Why? If you are in a corporation and don't want to show your hosts in the CT logs, don't use CAs then. In a company I don't see a problem with rolling out certificates with an own CA.
If you want external access you can still use your own CA. I think one can assume that an employee (with an employee device) has the CA installed. If this is a public host or you can't control the employee devices, then use a public cert, or live with the error message.
On point 6, find the asn, my own service https://ipinfo.io can help you there. Curl ipinfo.io/ANYIP/org and you'll get the ASN info. Also see ipinfo.io/developers for more options such as geolocation, hostname, hosted domains, and more.
WolframAlpha can display subdomains, not sure how and the format is not easy to use. But it works.

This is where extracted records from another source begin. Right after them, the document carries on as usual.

Curated chemical-gene interactions, Comparative Toxicogenomics Database
Organism: organism not stated

Effects on cell and tissue processes:
- the compound results in increased regulation of blood pressure, in Cardiovascular System (PMID 18785947)

Compound: Duloxetine Hydrochloride (MeSH D000068736)
MNXR137453: N-formyltyrosine oxidase

Reaction: N,N-bisformyl-dityrosine (MNXM12328) + NADP(+) (MNXM5) = 2 N-formyl-L-tyrosine (MNXM63755) + NADPH (MNXM738702)
Not balanced or not checked.
Compounds:
- N,N-bisformyl-dityrosine (MNXM12328; seedM:cpd16877)
- NADP(+) (MNXM5; chebi:58349), C21H25N7O17P3, charge -3, SMILES NC(=O)C1=CC=C[N+]([C@@H]2O[C@H](COP(=O)([O-])OP(=O)([O-])OC[C@H]3O[C@@H](N4C=NC5=C4N=CN=C5N)[C@H](OP(=O)([O-])[O-])[C@@H]3O)[C@@H](O)[C@H]2O)=C1
- N-formyl-L-tyrosine (MNXM63755; chebi:50603), C10H11NO4, charge 0, SMILES O=CN[C@@H](CC1=CC=C(O)C=C1)C(=O)O
- NADPH (MNXM738702; chebi:57783), C21H26N7O17P3, charge -4, SMILES NC(=O)C1=CN([C@@H]2O[C@H](COP(=O)([O-])OP(=O)([O-])OC[C@H]3O[C@@H](N4C=NC5=C4N=CN=C5N)[C@H](OP(=O)([O-])[O-])[C@@H]3O)[C@@H](O)[C@H]2O)C=CC1

The same reaction in each source database:
- ModelSEED rxn13363 (N-formyltyrosine oxidase; NFTYROX): NADPH + H+ + 2 N-Formyl-L-tyrosine = NADP + N,N-bisformyl-dityrosine
Protein in Saduria entomon: studied in [Mulkiewicz 2000]
Substrates and products in Saduria entomon: (S)-lactate + NAD+ <=> pyruvate + NADH + H+ [Mulkiewicz 2000]; pyruvate + NADH + H+ <=> (S)-lactate + NAD+ [Mulkiewicz 2000]
Cofactors in Saduria entomon: NAD+ (coenzyme) [Mulkiewicz 2000]; NADH (coenzyme) [Mulkiewicz 2000]
Inhibitors (-) in Saduria entomon: pyruvate (at high concentrations) [Mulkiewicz 2000]
KM in Saduria entomon: 0.08 mM for pyruvate (at 0°C and at 5°C) [Mulkiewicz 2000]; 0.12 mM for pyruvate (10°C) [Mulkiewicz 2000]; 0.13 mM for pyruvate (15°C) [Mulkiewicz 2000]; 0.14 mM for pyruvate (20°C) [Mulkiewicz 2000]; 0.15 mM for pyruvate (25°C) [Mulkiewicz 2000]; 0.18 mM for pyruvate (30°C) [Mulkiewicz 2000]; 90.04 mM for (S)-lactate [Mulkiewicz 2000]
Specific activity in Saduria entomon: 510 µmol/min/mg [Mulkiewicz 2000]
Source tissue in Saduria entomon: pectoral muscle [Mulkiewicz 2000]
Subunits in Saduria entomon: tetramer (4 * 36000, SDS-PAGE) [Mulkiewicz 2000]
Molecular weight in Saduria entomon: 36000 Da (4 * 36000, SDS-PAGE) [Mulkiewicz 2000]; 140000 Da (gel filtration) [Mulkiewicz 2000]
pH optimum in Saduria entomon: 6.5 (reduction of pyruvate) [Mulkiewicz 2000]; 9.1 (oxidation of lactate) [Mulkiewicz 2000]
Thermal stability in Saduria entomon: 65 °C (20 min, stable up to) [Mulkiewicz 2000]; 71.5 °C (20 min, 50% loss of activity) [Mulkiewicz 2000]

Protein in Clupea harengus: studied in [Gronczewska 2003]
Substrates and products in Clupea harengus: pyruvate + NADH + H+ -> (S)-lactate + NAD+ [Gronczewska 2003]
Cofactors in Clupea harengus: NADH [Gronczewska 2003]
Inhibitors (-) in Clupea harengus: NAD+ [Gronczewska 2003]
KM in Clupea harengus: 0.07 mM for pyruvate (pH 7.2, 25°C, isoenzyme LDH-A2B2) [Gronczewska 2003]; 0.09 mM for pyruvate (pH 7.6, 25°C, isoenzyme LDH-B4) [Gronczewska 2003]; 0.22 mM for pyruvate (pH 7.1, 25°C, isoenzyme LDH-A4) [Gronczewska 2003]
Source tissue in Clupea harengus: skeletal muscle (isoenzyme LDH-A4) [Gronczewska 2003]; spermatozoon (isoenzyme LDH-B4 and LDH-A2B2) [Gronczewska 2003]
pH optimum in Clupea harengus: 7.1 (reduction of pyruvate, isoenzyme LDH-A4) [Gronczewska 2003]; 7.25 (reduction of pyruvate, isoenzyme LDH-A2B2) [Gronczewska 2003]; 7.6 (reduction of pyruvate, isoenzyme LDH-B4) [Gronczewska 2003]
pH range in Clupea harengus: 5.5-8 (pH 5.5: 40% of maximal activity of isoenzyme LDH-B4 and 60% of maximal activity of isoenzyme LDH-A2B2 and LDH-A4, pH 8.0: about 60% of maximal activity of isoenzyme LDH-A4, LDH-B4 and LDH-A4B4, reduction of pyruvate) [Gronczewska 2003]
Thermal stability in Clupea harengus: 45 °C (20 min, about 10% loss of activity, isoenzyme A4) [Gronczewska 2003]; 50 °C (20 min, about 40% loss of activity of isoenzyme A4, about 10% loss of activity of isoenzyme B4, about 25% loss of activity of isoenzyme A2B2) [Gronczewska 2003]; 51 °C (20 min, about 75% loss of activity, isoenzyme A4) [Gronczewska 2003]; 53 °C (20 min, complete loss of activity of isoenzyme A4, about 40% loss of activity of isoenzyme A2B2) [Gronczewska 2003]; 55 °C (20 min, about 90% loss of activity of isoenzyme A2B2, about 15% loss of activity of isoenzyme B4) [Gronczewska 2003]; 66 °C (20 min, about 35% loss of activity of isoenzyme B4) [Gronczewska 2003]; 68 °C (20 min, about 68% loss of activity of isoenzyme B4) [Gronczewska 2003]; 71 °C (20 min, complete loss of activity of isoenzyme B4) [Gronczewska 2003]
Purification in Clupea harengus: isoenzyme LDH-A4 from muscle [Gronczewska 2003]

Protein in Taenia asiatica: studied in [Huang 2009]
Substrates and products in Taenia asiatica: pyruvate + NADH + H+ -> lactate + NAD+ [Huang 2009]
Cofactors in Taenia asiatica: NAD+ [Huang 2009]; NADH [Huang 2009]
KM in Taenia asiatica: 0.074 mM for NAD+ [Huang 2009]; 0.32 mM for NADH [Huang 2009]; 1.88 mM for pyruvate [Huang 2009]; 10.26 mM for Lactate [Huang 2009]
Specific activity in Taenia asiatica: 456 µmol/min/mg (purified protein with pyruvate as substrate) [Huang 2009]
Localisation in Taenia asiatica: membrane (embryonic membrane of oncosphere) [Huang 2009]
Source tissue in Taenia asiatica: egg (embryonic membrane of oncosphere) [Huang 2009]; surface of the tegument in adults. Is absent from internal tissues [Huang 2009]
Molecular weight in Taenia asiatica: 35200 Da (sequence analysis) [Huang 2009]
pH range in Taenia asiatica: 6.5-10 (optimal pH range for pyruvate reduction and lactate oxidation is 6.5-7.0 and 9.0-10.0, respectively) [Huang 2009]
Temperature optimum in Taenia asiatica: 45 °C (highest relative activity for both the reduction and oxidation reactions) [Huang 2009]
Temperature range in Taenia asiatica: 37-65 °C (optimal temperatures for the reduction and oxidation reactions are 37-65°C and 40-50°C, respectively) [Huang 2009]
pI in Taenia asiatica: 8.03 (theoretical isoelectric point) [Huang 2009]
Cloning in Taenia asiatica: into plasmid pET-30a and expressed with a His tag in Escherichia coli BL21/DE3 [Huang 2009]
Purification in Taenia asiatica: by His bind purification [Huang 2009]
Application in Taenia asiatica: drug development (LDH is a potential drug target and candidate antigen for immunodiagnosis (LDH can be recognized in serum from swine or patient infected with Taenia asiatica) and vaccine for taeniasis and viscero-cysticercosis caused by Taenia asiatica) [Huang 2009]
Names used in Taenia asiatica: lactate dehydrogenase [Huang 2009]; LDH [Huang 2009]

Protein in Streptococcus uberis: studied in [Garvie 1980]; fructose 1,6-diphosphate dependent enzyme [Williams 1986]
Substrates and products in Streptococcus uberis: fructose 1,6-diphosphate activated enzymes are virtually nonreversible, enzymes which do not require fructose 1,6-diphosphate catalyze reversible reactions [Garvie 1980]; pyruvate + NADH + H+ -> (S)-lactate + NAD+ [Garvie 1980]; (S)-lactate + NAD+ <=> pyruvate + NADH + H+ [Williams 1986]; pyruvate + NADH + H+ <=> (S)-lactate + NAD+ [Williams 1986]
Cofactors in Streptococcus uberis: NADH (coenzyme) [Garvie 1980, Williams 1986]; NAD+ (coenzyme) [Williams 1986]
Activators (+) in Streptococcus uberis: fructose 1,6-diphosphate (L-lactate dehydrogenase form which is activated by fructose 1,6-diphosphate) [Garvie 1980]; fructose 1,6-diphosphate (dependent on) [Williams 1986]
KM in Streptococcus uberis: 0.024 mM for NADH [Williams 1986]; 0.23 mM for NAD+ [Williams 1986]; 1.75 mM for pyruvate [Williams 1986]; 109 mM for (S)-lactate [Williams 1986]
Specific activity in Streptococcus uberis: 1422 µmol/min/mg [Williams 1986]
Subunits in Streptococcus uberis: tetramer (4 * 35900, SDS-PAGE) [Williams 1986]
Molecular weight in Streptococcus uberis: 35900 Da (4 * 35900, SDS-PAGE) [Williams 1986]; 144000 Da (equilibrium sedimentation) [Williams 1986]
pH optimum in Streptococcus uberis: 5.5 [Garvie 1980, Williams 1986]
pH range in Streptococcus uberis: 4.3-8 (no activity below pH 4.3 and above pH 8.0) [Williams 1986]
Storage in Streptococcus uberis: -5°C, precipitated from phosphate buffer with (NH4)2SO4 and storage in the supernatant solution, stable for several weeks [Williams 1986]

Protein in Rhizopus delemar: studied in [Skory 2009]
Substrates and products in Rhizopus delemar: pyruvate + NADH + H+ -> lactate + NAD+ [Skory 2009]
Activators (+) in Rhizopus delemar: presence of an amino terminal fusion with a small ubiquitin-related modifier, SUMO, increases the oxidative activity per micromol protein by more than 100fold, while having little effect on the reductive LDH activity [Skory 2009]
Inhibitors (-) in Rhizopus delemar: fructose 1,6-bisphosphate (10 mM significantly inhibits LDHB by 23% in a non-competitive manner. Level of inhibition seems to be even more pronounced at pH 6.2, compared to the optimal pH 6.8. At the more acidic pH and in the presence of 10 mM, LDHB shows a 42% decrease in activity) [Skory 2009]
Ki in Rhizopus delemar: 28.8 mM for fructose 1,6-bisphosphate (LDHB) [Skory 2009]
KM in Rhizopus delemar: 5 mM for pyruvate (LDHB, in the presence of 0.25 mM NADH) [Skory 2009]; 7.7 mM for pyruvate (LDHB, in the presence of 0.2 mM NADH) [Skory 2009]; 8.4 mM for pyruvate (LDHB, in the presence of 0.15 mM NADH) [Skory 2009]; 15 mM for pyruvate (LDHB, in the presence of 0.125 mM NADH) [Skory 2009]; 105.1 mM for Lactate (LDHB, in the presence of 3.75 mM NAD+) [Skory 2009]
kcat in Rhizopus delemar: 142 s-1 for pyruvate (LDHB, in the presence of 0.125 mM NADH) [Skory 2009]; 154 s-1 for pyruvate (LDHB, in the presence of 0.15 mM NADH) [Skory 2009]; 298 s-1 for pyruvate (LDHB, in the presence of 0.2 mM NADH) [Skory 2009]; 350 s-1 for pyruvate (LDHB, in the presence of 0.25 mM NADH) [Skory 2009]
pH optimum in Rhizopus delemar: 6.8 [Skory 2009]
pH range in Rhizopus delemar: 6.4-6.9 (LDHB, in Bis-Tris-propane buffer) [Skory 2009]
Storage in Rhizopus delemar: 4°C, glycerol and DDT containing buffer [Skory 2009]
Cloning in Rhizopus delemar: into pET-SUMO and expressed as 6× His Tag in Escherichia coli BL21 [Skory 2009]
Purification in Rhizopus delemar: on cobalt affinity resin [Skory 2009]
Names used in Rhizopus delemar: lactate dehydrogenase [Skory 2009]; LDHB [Skory 2009]
Relations of Homo sapiens MYBL1 in Comparative Toxicogenomics Database, through Pathway Commons
This database curates links between chemicals and genes. Its gene-to-gene pairs are inferred by rule, often only because both genes are linked to the same chemical, so the cited papers may not show a direct effect.

MYBL1 has its expression controlled by ESR1 [PMID 33405908]; INS [PMID 28628672]; NOG [PMID 27188386]; TGFB1 [PMID 30165855].
MYBL1 is affected by (-)-epigallocatechin 3-gallate [PMID 22079256]; 17beta-estradiol [PMID 15913882, 16202921, 18310284, 19619570, 21185374, 26865669 and 5 more]; 2,3,7,8-tetrachlorodibenzodioxine [PMID 17517823, 19619570, 19901195]; 2-palmitoylglycerol [PMID 37199045]; 3-isobutyl-1-methyl-7H-xanthine [PMID 28628672]; 4,4'-sulfonyldiphenol [PMID 28628672]; Arsenic Trioxide [PMID 15725085, 25258189, 26705709]; Dasatinib [PMID 20579391]; Delta(9)-tetrahydrocannabinol [PMID 32103029]; FR900359 [PMID 37730182]; Lynestrenol [PMID 33405908]; N(alpha)-methyl-L-tryptophan [PMID 31054353]; N-methyl-N'-nitro-N-nitrosoguanidine [PMID 12634122]; afimoxifene [PMID 19901195]; aflatoxin B1 [PMID 20106945, 22100608, 23630614, 25378103, 33354967]; apigenin [PMID 33405908]; azathioprine [PMID 22623647]; azoxystrobin [PMID 33512557]; bazedoxifene [PMID 19914376]; benzo[a]pyrene [PMID 21632981, 21715664, 22316170, 32234424]; benzo[a]pyrene diol epoxide I [PMID 26238291]; bisphenol A [PMID 20739668, 25181051, 28711546, 29275510]; chloropicrin [PMID 28476498]; chrysin [PMID 33405908]; cisplatin [PMID 27392435].
MYBL1 is affected by clomiphene [PMID 26865669]; copper(II) oxide [PMID 22077320]; copper(II) sulfate [PMID 19549813]; coumarin [PMID 35688186]; crocidolite asbestos [PMID 29523930]; cyclosporin A [PMID 20106945, 21632981, 25562108, 33631201]; cyproterone [PMID 33405908]; daidzein [PMID 33405908]; deguelin [PMID 33512557]; dexamethasone [PMID 28628672]; diethylstilbestrol [PMID 26865669]; dioxygen [PMID 26516004]; disodium selenite [PMID 18175754]; dorsomorphin [PMID 27188386]; doxorubicin [PMID 29803840]; estrone [PMID 26865669]; ethisterone [PMID 33405908]; ethyl methanesulfonate [PMID 23649840]; folic acid [PMID 21867686]; formaldehyde [PMID 23649840]; fulvestrant [PMID 26865669, 33405908]; genistein [PMID 22228119, 26865669]; geraniol [PMID 27683099]; hexestrol [PMID 26865669]; indometacin [PMID 28628672].
MYBL1 is affected by ivermectin [PMID 33405908]; kaempferol [PMID 33405908]; lipopolysaccharide [PMID 18192897]; mestranol [PMID 26865669]; methyl methanesulfonate [PMID 23649840]; methylparaben [PMID 31745603]; nickel atom [PMID 25583101]; norethisterone [PMID 33405908]; oxybenzone [PMID 33405908]; panobinostat [PMID 33770205]; paracetamol [PMID 22230336, 33387578]; paraquat [PMID 35182771]; perfluorooctanoic acid [PMID 36326898]; phenylmercury acetate [PMID 26272509, 27188386]; phytoestrogen [PMID 18310284]; potassium chromate [PMID 22079256]; pregnenolone [PMID 33405908]; progesterone [PMID 33405908]; quercetin [PMID 21632981]; raloxifene hydrochloride [PMID 21185374, 26865669]; rotenone [PMID 33512557]; silicon dioxide [PMID 23806026, 25895662]; sodium arsenite [PMID 17879257, 29301061, 29361514]; spironolactone [PMID 33405908]; sunitinib [PMID 31533062].
MYBL1 is affected by trichostatin A [PMID 24935251, 28542535]; urethane [PMID 28818685]; valproic acid [PMID 19101580, 23179753, 24935251, 25979313, 26272509, 27188386]; vorinostat [PMID 27188386].
Biology and Clinical Relevance of HCMV-Associated Adaptive NK Cells
Biology and Clinical Relevance of HCMV-Associated Adaptive NK Cells. Fei Gao, et al. Front Immunol. 2022;13:830396. PMC9022632, F4

Future therapeutic strategies are based on adaptive NK cells. (A) When the CD16 pathway is activated by Abs or NKCEs binding to different targets, adaptive NK cells secrete numerous IFN-γ and TNF-α to regulate anti-tumor immunity; (B) Methods to significantly improve the efficiency of ADCC can be considered from two aspects of adaptive NK cells and target cells, such as avoiding CD16 on the surface of adaptive NK cells being cleaved by ADAM17 or MMP, enhancing its binding with Fc segment in a high-affinity manner, and advancing Ag presentation to the surface of tumor cells to reduce endocytosis; (C) Adding 4-1BB/CD28 and CD3ζ co-stimulatory signals to adaptive NK cells, or blocking the co-inhibitory pathway with the antagonistic Ab EOS-448 of TIGIT, and stimulating the co-activation pathway of CD2, NKG2C, and 4-1BB with agonist are all effective means to strengthen adaptive NK cell function; (D) Up-regulation of ARID5B expressed in adaptive NK cells can alter its metabolic characteristics, resulting in longer persistence and increased function. NKCEs, NK cell engagers; ADCC, Ab-dependent cell-mediated cytotoxicity; ADAM17, A disintegrin and metalloproteinase-17; and MMP, Matrix Metalloproteinase.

How one would one go about finding A domains pointing to specific AS. The target web app in question allows either using their subdomain or pointing to your own. Any ideas how to find those?
If you're looking for physical site ip addresses rather than dns entries, SPF records may be worth looking at (if there are distributed mail servers and outbound mail doesn't all go through a single exit point).
Mail headers may be similarly informative if you can get one or more email messages out from within the office.
I'm surprised at the number of domains that have mis-configured Zpne Transfer even today especially given the fact the the defaults of most popular DNS servers are secure enough.